Kali: more of a round shape.  I have more side to side play with it. front to back is ok. it feels like a larger shell, and a sloppier fit (for me). padding is minimal and those LDL knobs dig into my head a little bit, making it uncomfortable after about an hour of riding. IMO, ventilation is slightly better than the Leatt. sweat drips aren't too big of a problem, but when they drip, it's into my glasses, towards the outside corners of my eyes.

Leatt: more of an oval shape.  front to back is good (similar to Kali), but it's closer on the sides, leading to a more snug fit.  padding is thicker too, and so overall, the helmet is comfortable. actually, it's very comfortable. the front pad is thick, and comes down far on my forehead. this makes it feel hot when you're wearing it, but I find I don't notice it while riding. it's only bothersome when stopped. I think this is because you're concentrating on other things while riding.  Ventilation is good (except across the brow - but as I said you get used to that). Surprisingly, sweat drips weren't a big concern. I would have thought because the pad is so thick and comes down so far, it would dump the sweat right down my forehead, but nope. I've been riding with this thing in hot, humid, misty east coast weather, and I sweat a lot, so I am tempted to say sweat management is excellent on this one.

Last thing that really differentiates these two, and makes a difference in my book, is the clean implementation of the accessory mount on the Kali. Lights are a reality about 9 months out of 12 for me. that mount is super nice, and super clean. I really wish Leatt had done something better than resorting to glue-on mounts.

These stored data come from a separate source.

Chip-on-chip (direct evidence; Harbison 2004, PMID 15343339). Strain S288c. Genes bound (30):
PHO89, GIT1, UBX3, GCN2, APT2, YDR442W, CWC21, KRE2, MNN1, AFG3, PUP2, SPL2, ARO9, YJL119C, PHO86, APS2, PTK2, PDR8, BOP2, STT4, UBC12, PHO84, YML122C, GTR1, SKP2,
STB1, PFK27, CRS5, VTC3, CTF19

EMSA (direct evidence; Barbarić 1992, PMID 1567507). Strain S288c. Condition: in vitro. Genes bound (1):
PHO8

Chip-on-chip (direct evidence; Workman 2006, PMID 16709784). Strain S288c. Genes bound (1):
PHM6

ChIP (direct evidence; Nishizawa 2008, PMID 18408055). Strain S288c. Condition: low Pi (SD medium supplemented only with 0.2  uM sodium Pi). Genes bound (2):
PHO5, SNO2

Chip-on-chip (direct evidence; Nishizawa 2008, PMID 19108609). Strain S288c. Condition: YNB medium without phosphate + 0,2microM (low Pi; phosphate limitation). Genes bound (29):
PHO5, PHO89, ADP1, PHO87, GIT1, WHI4, KCS1, PHM6, SHE9, APT2, PHM8, HOM3, HIS1, VTC1, ALD5, VTC2, SPL2, PHO86, VTC4, PHO84, HOR7, PFK27, HSH49, SUR1, LEE1,
VTC3, CTF19, GLN1, NRG2

Chip-on-chip (direct evidence; Nishizawa 2008, PMID 19108609). Strain S288c. Condition: YNB medium without phosphate + 2mM (high Pi). Genes bound (28):
PDI1, ILV6, YIH1, INH1, PRM7, CPR1, MSS4, ADR1, ATO3, GLY1, IES6, URA3, SPC25, LSM5, TUB2, GAT1, ARO2, SCS3, MET13, OCH1, PGD1, PCT1, YCH1, MRP4, PCL5,
CSS1, VHR1, TIP1

ChIP (direct evidence; Nishizawa 2008, PMID 19108609). Strain S288c. Condition: YNB medium without phosphate + 0,2microM (low Pi; phosphate limitation). Genes bound (4):
PST1, MNN1, ILV3, CBF1

ChIP (direct evidence; Nishizawa 2008, PMID 19108609). Strain S288c. Condition: YNB medium without phosphate + 2mM (high Pi). Genes bound (6):
PHO8, ARO9, CIS3, PTK2, YPS3, CDC19

EMSA (direct evidence; Hayashi 1991, PMID 1990283). Strain S288c. Condition: in vitro. Genes bound (1):
PHO8

ChIP (direct evidence; He 2012, PMID 22182244). Strain S288c. Condition: low phosphate medium no inositol and choline. Genes bound (1):
PHO5

ChIP (direct evidence; Aow 2013, PMID 23558744). Strain S288c. Condition: low phosphate. Genes bound (7):
PHO5, PHO89, PHM6, PHO8, VTC4, PHO84, VTC3

DNA footprinting (direct evidence; Vogel 1989, PMID 2664469). Strain S288c. Genes bound (1):
PHO5

Chip-on-chip (direct evidence; Lee 2002, PMID 12399584). Strain S288c. Condition: YPD medium; mid-log phase. Genes bound (110):
APD1, CHA1, GRX1, LSB5, HCM1, RAD18, OCA4, MED2, MIX14, SEC1, TRM82, PHM6, DPL1, HXT7, DFM1, YDR474C, IRC22, ICP55, LDM1, ILV1, VFA1, SAK1, HXT10, AUA1, WWM1,
CDC4, ULI1, DUG1, YPS5, PCL10, ITC1, SNT2, SEH1, LSG1, MPC1, KXD1, PKP2, RAD6, VOA1, PUP2, YGR273C, CIC1, CUP1-1, CUP1-2, YHR130C, YHR131C, IGO2, YHR210C, VTH1, TMA108,
OM45, POG1, QDR2, PRM2, CST6, ACO2, RFA3, CPS1, SAG1, APL1, YJR098C, YUH1, DAN1, LTV1, CTK1, MDH1, HBS1, FLO10, YLR152C, PDR8, BOP2, NAM2, AFG2, LSM3, LEU3,
GTR1, SMA2, ARG7, FSH2, RSN1, PPA2, SNO2, ZWF1, YNL234W, ELA1, YGP1, KTR5, YNL028W, CRZ1, PAU20, YOL160W, SPT20, YRR1, DDP1, GET4, SEY1, KRE5, TEA1, VIK1, YPL251W,
BMS1, CDC60, RDS2, COX11, CCL1, YPR195C, CDC15, TDH1, IRC8, YNCJ0023C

Overall, I highly recommend both helmets. IMO (and IME), the Kali is totally worth its price. Safety is second to none, comfort is average (but that's highly personal), ventilation is good, and the accessory mount is very well executed and useful.

Reply

AndrewMajor
+2 TheFunkyMonkey slyfink
Andrew Major  - Aug. 24, 2018, 7:50 a.m.

Holy crap; Glad you’re okay!

Thanks for the thorough review-comparison-comment as well.

Reply

oldmanbike
0
OldManBike  - Aug. 24, 2018, 8:59 a.m.

Nice review. I own an Interceptor and like it. I also use a Super DH (sans chinbar). Both helmets are designed for state-of-the-art concussion reduction, but they come at it quite differently and there's no way to know which design offers better real-world protection. My guess is that the benefit of Super's two-shell design is worth its added mass and volume, protection-wise. But I very much prefer the Kali for comfort.